WORK TO COMPLETE:
Your answer is to be every line of the material that includes the string "endoplasmic".

SOURCE DATA:
endoplasmic reticulum exit site
Mus musculus, Gene Ontology annotations

An endoplasmic reticulum part at which COPII-coated vesicles are produced.

Identifier: GO:0070971
Synonyms: ER exit site; transitional ER
Parent terms: is a cellular anatomical structure; part of endoplasmic reticulum
Aspect: cellular component
Evidence codes: IBA biological aspect of ancestor; IDA direct assay; IEA electronic annotation; ISO sequence orthology; ISS sequence or structural similarity

Genes annotated directly (18):
- Apob (apolipoprotein B): located in, IEA; ISO
- Lrrk2 (leucine-rich repeat kinase 2): located in, IDA PMID:25201882; IEA; ISO
- Mia2 (MIA SH3 domain ER export factor 2): is active in, IBA | located in, ISO; ISS
- Mia3 (MIA SH3 domain ER export factor 3): is active in, IBA | located in, ISS; ISO
- Mppe1 (metallophosphoesterase 1): located in, ISS
- Pdcd6 (programmed cell death 6): located in, ISS; IEA; ISO
- Plpp3 (phospholipid phosphatase 3): located in, ISS; IEA; ISO
- Preb (prolactin regulatory element binding): is active in, ISS; IEA; ISO
- Sar1a (secretion associated Ras related GTPase 1A): is active in, ISS; IBA; ISO
- Sar1b (secretion associated Ras related GTPase 1B): is active in, ISS; IBA; IEA; ISO
- Sec16a (SEC16 homolog A, endoplasmic reticulum export factor): is active in, IBA | located in, IDA PMID:25201882; IEA; ISO
- Sec16b (SEC16 homolog B, endoplasmic reticulum export factor): is active in, IBA | located in, ISS; IEA; ISO
- Sec23a (SEC23 homolog A, COPII coat complex component): is active in, IBA | located in, ISS; IEA; ISO
- Sec23ip (Sec23 interacting protein): located in, IDA (part of spermatocyte) PMID:21640725
- Sec31a (SEC31 homolog A, COPII coat complex component): is active in, IBA | located in, IDA (part of spermatocyte) PMID:21640725; IDA PMID:25201882; IEA; ISO
- Surf4 (surfeit gene 4): is active in, IEA; ISO
- Tmed5 (transmembrane p24 trafficking protein 5): located in, ISS; IEA; ISO
- Yipf5 (Yip1 domain family, member 5): located in, IDA PMID:11489904

Genes annotated directly: located in, ISO (13):
H2-Q2, Tfg, H2-Q10, H2-L, H2-Q6, H2-D1, H2-Q4, H2-Q1, H2-T23, H2-K1, H2-Q8, Pdcd6ip, H2-Q7

Genes annotated directly: is active in, IBA (4):
Sec23b Sec24a Sec24c Sec31b
ANP32CP (Homo sapiens): relations recorded in MSigDB transcription factor motif sets

ANP32CP has its expression controlled by GFI1; MEF2A.
receptor serine/threonine kinase binding
Gallus gallus, Gene Ontology annotations

Binding to a receptor that possesses protein serine/threonine kinase activity.

Identifier: GO:0033612
Parent terms: is a signaling receptor binding
Child terms with annotated genes: transmembrane receptor protein serine/threonine kinase binding (13)
Aspect: molecular function
Evidence codes: IEA electronic annotation

Genes annotated directly (1):
- BMP10 (bone morphogenetic protein 10): enables, IEA

Further genes annotated to more specific terms (13):
BMP2, BMP3, BMP4, BMP5, BMP6, BMP7, CDH5, CFC1, INHBA, RSPO2, SCUBE3, SMAD6, SRC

COMPLETED TASK:
endoplasmic reticulum exit site
An endoplasmic reticulum part at which COPII-coated vesicles are produced.
Parent terms: is a cellular anatomical structure; part of endoplasmic reticulum
- Sec16a (SEC16 homolog A, endoplasmic reticulum export factor): is active in, IBA | located in, IDA PMID:25201882; IEA; ISO
- Sec16b (SEC16 homolog B, endoplasmic reticulum export factor): is active in, IBA | located in, ISS; IEA; ISO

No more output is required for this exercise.